[Records contained in a dataset]

------

EMBL GEMs Clostridium hydrogeniformans DSM 21757: Membrane Lipid Metabolism
Organism: Clostridium hydrogeniformans DSM 21757
35 reactions and 15 genes.
The model file names no subsystems; reactions are grouped by the subsystem or pathway that their identifiers have in BiGG, VMH, KEGG or MetaCyc.

1. Acetyl-CoA C-acetyltransferase (ACACT1r), EC 2.3.1.9
   2 Acetyl-CoA ⇌ Acetoacetyl-CoA + CoA  (cytosol)
   Genes: WP_027632612.1

2. 3-hydroxyacyl-CoA dehydrogenase (acetoacetyl-CoA) (HACD1), EC 1.1.1.35
   Acetoacetyl-CoA + H+ + NADH ⇌ (S)-3-Hydroxybutanoyl-CoA + NAD+  (cytosol)
   Genes: WP_027634593.1

3. 3-hydroxyacyl-CoA dehydratase (3-hydroxybutanoyl-CoA) (ECOAH1), EC 4.2.1.55
   (S)-3-Hydroxybutanoyl-CoA ⇌ Crotonoyl-CoA + H2O  (cytosol)
   Genes: WP_027634597.1

4. 3-hydroxyacyl-CoA dehydrogenase (acetoacetyl-CoA) (HACD1i), EC 1.1.1.35
   (S)-3-Hydroxybutanoyl-CoA + NAD+ → Acetoacetyl-CoA + H+ + NADH  (cytosol)
   Genes: WP_027632642.1

5. Acetyl-CoA C-acyltransferase (butanoyl-CoA) (r) (ACACT2r), EC 2.3.1.9
   Acetyl-CoA + Butanoyl-CoA ⇌ 3-Oxohexanoyl-CoA + CoA  (cytosol)
   Genes: WP_027632612.1

6. 3-hydroxyacyl-CoA dehydrogenase (3-oxohexanoyl-CoA) (HACD2), EC 1.1.1.35
   3-Oxohexanoyl-CoA + H+ + NADH ⇌ (S)-3-Hydroxyhexanoyl-CoA + NAD+  (cytosol)
   Genes: WP_027634593.1

7. 3-hydroxyacyl-CoA dehydratase (3-hydroxyhexanoyl-CoA) (ECOAH2), EC 4.2.1.74
   (S)-3-Hydroxyhexanoyl-CoA ⇌ H2O + Trans-Hex-2-enoyl-CoA  (cytosol)
   Genes: WP_027634597.1

8. 3-hydroxyacyl-CoA dehydrogenase (3-oxohexanoyl-CoA) (HACD2i), EC 1.1.1.35
   (S)-3-Hydroxyhexanoyl-CoA + NAD+ → 3-Oxohexanoyl-CoA + H+ + NADH  (cytosol)
   Genes: WP_027632642.1

9. Acetyl-CoA C-acyltransferase (hexanoyl-CoA) (r) (ACACT3r), EC 2.3.1.9
   Acetyl-CoA + Hexanoyl-CoA (n-C6:0CoA) ⇌ 3-Oxooctanoyl-CoA + CoA  (cytosol)

10. 3-hydroxyacyl-CoA dehydrogenase (3-oxooctanoyl-CoA) (HACD3), EC 1.1.1.35
   3-Oxooctanoyl-CoA + H+ + NADH ⇌ (S)-3-Hydroxyoctanoyl-CoA + NAD+  (cytosol)
   Genes: WP_027634593.1

11. 3-hydroxyacyl-CoA dehydratase (3-hydroxyoctanoyl-CoA) (ECOAH3), EC 4.2.1.74
   (S)-3-Hydroxyoctanoyl-CoA ⇌ H2O + Trans-Oct-2-enoyl-CoA  (cytosol)
   Genes: WP_027634597.1

12. Acyl-CoA dehydrogenase (octanoyl-CoA) (ACOAD3f), EC 1.3.99.3
   FAD + Octanoyl-CoA (n-C8:0CoA) ⇌ FADH2 + Trans-Oct-2-enoyl-CoA  (cytosol)

13. 3-hydroxyacyl-CoA dehydrogenase (3-oxooctanoyl-CoA) (HACD3i), EC 1.1.1.35
   (S)-3-Hydroxyoctanoyl-CoA + NAD+ → 3-Oxooctanoyl-CoA + H+ + NADH  (cytosol)
   Genes: WP_027632642.1

14. Acetyl-CoA carboxylase (ACCOAC), EC 6.4.1.2
   Acetyl-CoA + ATP + Bicarbonate → ADP + H+ + Malonyl-CoA + Phosphate  (cytosol)
   Genes: (WP_027632577.1 and WP_027632579.1) or (WP_027634094.1 and WP_027634096.1 and WP_027634097.1 and WP_034850028.1)

15. Malonyl-CoA-ACP transacylase (MCOATA), EC 2.3.1.86
   Acyl carrier protein + Malonyl-CoA ⇌ CoA + Malonyl-[acyl-carrier protein]  (cytosol)
   Genes: WP_027634091.1 and WP_027634189.1

16. Beta-ketoacyl-ACP synthase (KAS14), EC 2.3.1.86
   Acetyl-ACP + H+ + Malonyl-[acyl-carrier protein] → Acyl carrier protein + Acetoacetyl-ACP + CO2  (cytosol)
   Genes: WP_027634093.1

17. Acetyl-CoA ACP transacylase (ACOATA), EC 2.3.1.86
   Acyl carrier protein + Acetyl-CoA ⇌ Acetyl-ACP + CoA  (cytosol)
   Genes: WP_027632786.1 or (WP_027634088.1 and WP_027634189.1)

18. Beta-ketoacyl-ACP synthase (2) (KAS15), EC 2.3.1.180
   Acetyl-CoA + H+ + Malonyl-[acyl-carrier protein] → Acetoacetyl-ACP + CO2 + CoA  (cytosol)
   Genes: WP_027634088.1

19. 3-cis-2-trans-enoyl-CoA isomerase (CTECOAI6), EC 5.3.3.8
   Tetradecenoyl-CoA (n-C14:1CoA) ⇌ Trans-Tetradec-2-enoyl-CoA  (cytosol)
   Genes: WP_027632642.1 or WP_027634597.1

20. 3-hydroxyacyl-CoA dehydratase (3-hydroxytetradecanoyl-CoA) (ECOAH6), EC 4.2.1.74
   (S)-3-Hydroxytetradecanoyl-CoA ⇌ H2O + Trans-Tetradec-2-enoyl-CoA  (cytosol)
   Genes: WP_027634597.1

21. 3-cis-2-trans-enoyl-CoA isomerase (CTECOAI7), EC 5.3.3.8
   Hexadecenoyl-CoA (n-C16:1CoA) ⇌ Trans-Hexadec-2-enoyl-CoA  (cytosol)
   Genes: WP_027632642.1 or WP_027634597.1

22. 3-hydroxyacyl-CoA dehydratase (3-hydroxyhexadecanoyl-CoA) (ECOAH7), EC 4.2.1.74
   (S)-3-Hydroxyhexadecanoyl-CoA ⇌ H2O + Trans-Hexadec-2-enoyl-CoA  (cytosol)
   Genes: WP_027634597.1

23. 3-cis-2-trans-enoyl-CoA isomerase (CTECOAI8), EC 5.3.3.8
   Octadecenoyl-CoA (n-C18:1CoA) ⇌ Trans-Octadec-2-enoyl-CoA  (cytosol)
   Genes: WP_027632642.1 or WP_027634597.1

24. 3-hydroxyacyl-CoA dehydratase (3-hydroxyoctadecanoyl-CoA) (ECOAH8), EC 4.2.1.134
   (S)-3-Hydroxyoctadecanoyl-CoA ⇌ H2O + Trans-Octadec-2-enoyl-CoA  (cytosol)
   Genes: WP_027634597.1

25. 3-hydroxyacyl-CoA dehydratase (3-hydroxydecanoyl-CoA) (ECOAH4), EC 4.2.1.74
   (S)-3-Hydroxydecanoyl-CoA ⇌ Trans-Dec-2-enoyl-CoA + H2O  (cytosol)
   Genes: WP_027634597.1

26. 3-hydroxyacyl-CoA dehydrogenase (3-oxodecanoyl-CoA) (HACD4), EC 1.1.1.35
   3-Oxodecanoyl-CoA + H+ + NADH ⇌ (S)-3-Hydroxydecanoyl-CoA + NAD+  (cytosol)
   Genes: WP_027634593.1

27. 3-hydroxyacyl-CoA dehydrogenase (3-oxodecanoyl-CoA) (HACD4i), EC 1.1.1.35
   (S)-3-Hydroxydecanoyl-CoA + NAD+ → 3-Oxodecanoyl-CoA + H+ + NADH  (cytosol)
   Genes: WP_027632642.1

28. 3-hydroxyacyl-CoA dehydrogenase (3-oxododecanoyl-CoA) (HACD5), EC 1.1.1.35
   3-Oxododecanoyl-CoA + H+ + NADH ⇌ (S)-3-Hydroxydodecanoyl-CoA + NAD+  (cytosol)
   Genes: WP_027634593.1

29. 3-hydroxyacyl-CoA dehydrogenase (3-oxododecanoyl-CoA) (HACD5i), EC 1.1.1.35
   (S)-3-Hydroxydodecanoyl-CoA + NAD+ → 3-Oxododecanoyl-CoA + H+ + NADH  (cytosol)
   Genes: WP_027632642.1

30. 3-hydroxyacyl-CoA dehydrogenase (3-oxotetradecanoyl-CoA) (HACD6), EC 1.1.1.35
   3-Oxotetradecanoyl-CoA + H+ + NADH ⇌ (S)-3-Hydroxytetradecanoyl-CoA + NAD+  (cytosol)
   Genes: WP_027634593.1

31. 3-hydroxyacyl-CoA dehydrogenase (3-oxotetradecanoyl-CoA) (HACD6i), EC 1.1.1.35
   (S)-3-Hydroxytetradecanoyl-CoA + NAD+ → 3-Oxotetradecanoyl-CoA + H+ + NADH  (cytosol)
   Genes: WP_027632642.1

32. 3-hydroxyacyl-CoA dehydrogenase (3-oxohexadecanoyl-CoA) (HACD7), EC 1.1.1.35
   3-Oxohexadecanoyl-CoA + H+ + NADH ⇌ (S)-3-Hydroxyhexadecanoyl-CoA + NAD+  (cytosol)
   Genes: WP_027634593.1

33. 3-hydroxyacyl-CoA dehydrogenase (3-oxohexadecanoyl-CoA) (HACD7i), EC 1.1.1.35
   (S)-3-Hydroxyhexadecanoyl-CoA + NAD+ → 3-Oxohexadecanoyl-CoA + H+ + NADH  (cytosol)
   Genes: WP_027632642.1

34. 3-hydroxyacyl-CoA dehydrogenase (3-oxooctadecanoyl-CoA), peroxisomal (HACD8), EC 1.1.1.35
   3-Oxooctadecanoyl-CoA + H+ + NADH ⇌ (S)-3-Hydroxyoctadecanoyl-CoA + NAD+  (cytosol)
   Genes: WP_027634593.1

35. 3-hydroxyacyl-CoA dehydrogenase (3-oxooctadecanoyl-CoA) (HACD8i), EC 1.1.1.35
   (S)-3-Hydroxyoctadecanoyl-CoA + NAD+ → 3-Oxooctadecanoyl-CoA + H+ + NADH  (cytosol)
   Genes: WP_027632642.1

------

■ WHAT IS REQUIRED
Please transcribe the records exactly from their first line through the line holding "4. 3-hydroxyacyl-CoA dehydrogenase (acetoacetyl-CoA)", and leave out all others.

■ EXERCISE RESULT
EMBL GEMs Clostridium hydrogeniformans DSM 21757: Membrane Lipid Metabolism
Organism: Clostridium hydrogeniformans DSM 21757
35 reactions and 15 genes.
The model file names no subsystems; reactions are grouped by the subsystem or pathway that their identifiers have in BiGG, VMH, KEGG or MetaCyc.

1. Acetyl-CoA C-acetyltransferase (ACACT1r), EC 2.3.1.9
   2 Acetyl-CoA ⇌ Acetoacetyl-CoA + CoA  (cytosol)
   Genes: WP_027632612.1

2. 3-hydroxyacyl-CoA dehydrogenase (acetoacetyl-CoA) (HACD1), EC 1.1.1.35
   Acetoacetyl-CoA + H+ + NADH ⇌ (S)-3-Hydroxybutanoyl-CoA + NAD+  (cytosol)
   Genes: WP_027634593.1

3. 3-hydroxyacyl-CoA dehydratase (3-hydroxybutanoyl-CoA) (ECOAH1), EC 4.2.1.55
   (S)-3-Hydroxybutanoyl-CoA ⇌ Crotonoyl-CoA + H2O  (cytosol)
   Genes: WP_027634597.1

4. 3-hydroxyacyl-CoA dehydrogenase (acetoacetyl-CoA) (HACD1i), EC 1.1.1.35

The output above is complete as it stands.